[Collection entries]
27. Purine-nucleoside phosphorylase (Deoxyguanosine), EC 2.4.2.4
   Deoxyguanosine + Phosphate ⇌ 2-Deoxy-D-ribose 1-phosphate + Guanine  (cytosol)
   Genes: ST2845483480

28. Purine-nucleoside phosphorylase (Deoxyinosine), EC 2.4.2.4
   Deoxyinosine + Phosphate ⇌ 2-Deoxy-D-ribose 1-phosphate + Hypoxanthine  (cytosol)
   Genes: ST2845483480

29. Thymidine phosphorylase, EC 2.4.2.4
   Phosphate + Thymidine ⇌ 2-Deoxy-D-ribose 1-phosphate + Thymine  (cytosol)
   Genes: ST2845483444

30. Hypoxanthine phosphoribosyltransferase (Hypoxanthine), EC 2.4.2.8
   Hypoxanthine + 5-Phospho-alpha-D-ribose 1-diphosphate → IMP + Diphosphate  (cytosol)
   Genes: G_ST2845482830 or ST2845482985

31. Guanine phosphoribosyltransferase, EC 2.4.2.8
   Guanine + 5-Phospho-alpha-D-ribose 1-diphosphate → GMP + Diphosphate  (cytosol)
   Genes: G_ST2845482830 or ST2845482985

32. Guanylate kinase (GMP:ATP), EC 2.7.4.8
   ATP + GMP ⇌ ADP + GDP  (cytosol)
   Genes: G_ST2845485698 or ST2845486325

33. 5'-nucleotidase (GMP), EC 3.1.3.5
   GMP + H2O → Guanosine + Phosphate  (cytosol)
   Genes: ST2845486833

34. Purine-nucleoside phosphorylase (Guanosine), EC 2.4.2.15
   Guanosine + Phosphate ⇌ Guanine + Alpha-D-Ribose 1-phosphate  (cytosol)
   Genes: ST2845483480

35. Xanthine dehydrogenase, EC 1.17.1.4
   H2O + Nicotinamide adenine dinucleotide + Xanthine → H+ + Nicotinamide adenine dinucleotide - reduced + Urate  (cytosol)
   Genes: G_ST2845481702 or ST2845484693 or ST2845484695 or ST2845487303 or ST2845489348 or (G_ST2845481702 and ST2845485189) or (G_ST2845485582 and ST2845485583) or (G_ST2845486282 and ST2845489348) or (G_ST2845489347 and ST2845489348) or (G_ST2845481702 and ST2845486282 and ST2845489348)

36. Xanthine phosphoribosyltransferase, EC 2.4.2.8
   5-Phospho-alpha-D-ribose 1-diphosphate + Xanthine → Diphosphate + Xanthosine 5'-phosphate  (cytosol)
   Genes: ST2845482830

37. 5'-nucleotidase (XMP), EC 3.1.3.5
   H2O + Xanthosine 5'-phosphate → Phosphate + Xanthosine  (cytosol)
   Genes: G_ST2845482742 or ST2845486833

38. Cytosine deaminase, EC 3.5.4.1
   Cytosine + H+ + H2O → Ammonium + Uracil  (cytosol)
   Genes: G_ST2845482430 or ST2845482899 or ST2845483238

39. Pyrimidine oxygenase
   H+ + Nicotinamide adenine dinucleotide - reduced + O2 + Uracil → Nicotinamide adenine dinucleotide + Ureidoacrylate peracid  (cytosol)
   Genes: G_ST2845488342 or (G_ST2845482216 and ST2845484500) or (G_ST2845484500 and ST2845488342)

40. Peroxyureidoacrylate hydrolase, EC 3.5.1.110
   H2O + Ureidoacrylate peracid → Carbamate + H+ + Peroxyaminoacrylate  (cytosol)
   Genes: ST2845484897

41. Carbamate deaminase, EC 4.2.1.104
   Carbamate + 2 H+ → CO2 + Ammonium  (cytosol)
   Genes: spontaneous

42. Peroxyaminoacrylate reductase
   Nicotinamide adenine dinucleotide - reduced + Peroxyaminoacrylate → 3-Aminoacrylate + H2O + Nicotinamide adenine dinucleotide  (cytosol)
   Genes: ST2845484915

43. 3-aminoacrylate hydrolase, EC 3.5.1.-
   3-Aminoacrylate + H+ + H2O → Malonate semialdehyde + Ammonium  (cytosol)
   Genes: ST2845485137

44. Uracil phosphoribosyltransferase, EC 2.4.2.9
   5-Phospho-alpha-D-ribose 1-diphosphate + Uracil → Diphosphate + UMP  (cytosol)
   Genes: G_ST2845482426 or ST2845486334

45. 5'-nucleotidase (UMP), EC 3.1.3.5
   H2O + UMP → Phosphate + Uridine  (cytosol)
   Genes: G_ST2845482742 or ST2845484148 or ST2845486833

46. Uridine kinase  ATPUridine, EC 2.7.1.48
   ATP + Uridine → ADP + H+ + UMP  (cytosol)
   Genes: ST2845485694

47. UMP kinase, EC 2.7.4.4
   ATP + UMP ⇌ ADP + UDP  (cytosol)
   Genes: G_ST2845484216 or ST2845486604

What the task asks :: A complete answer gives every line of the records holding "Deoxyguanosine".

Answer area ::
27. Purine-nucleoside phosphorylase (Deoxyguanosine), EC 2.4.2.4
   Deoxyguanosine + Phosphate ⇌ 2-Deoxy-D-ribose 1-phosphate + Guanine  (cytosol)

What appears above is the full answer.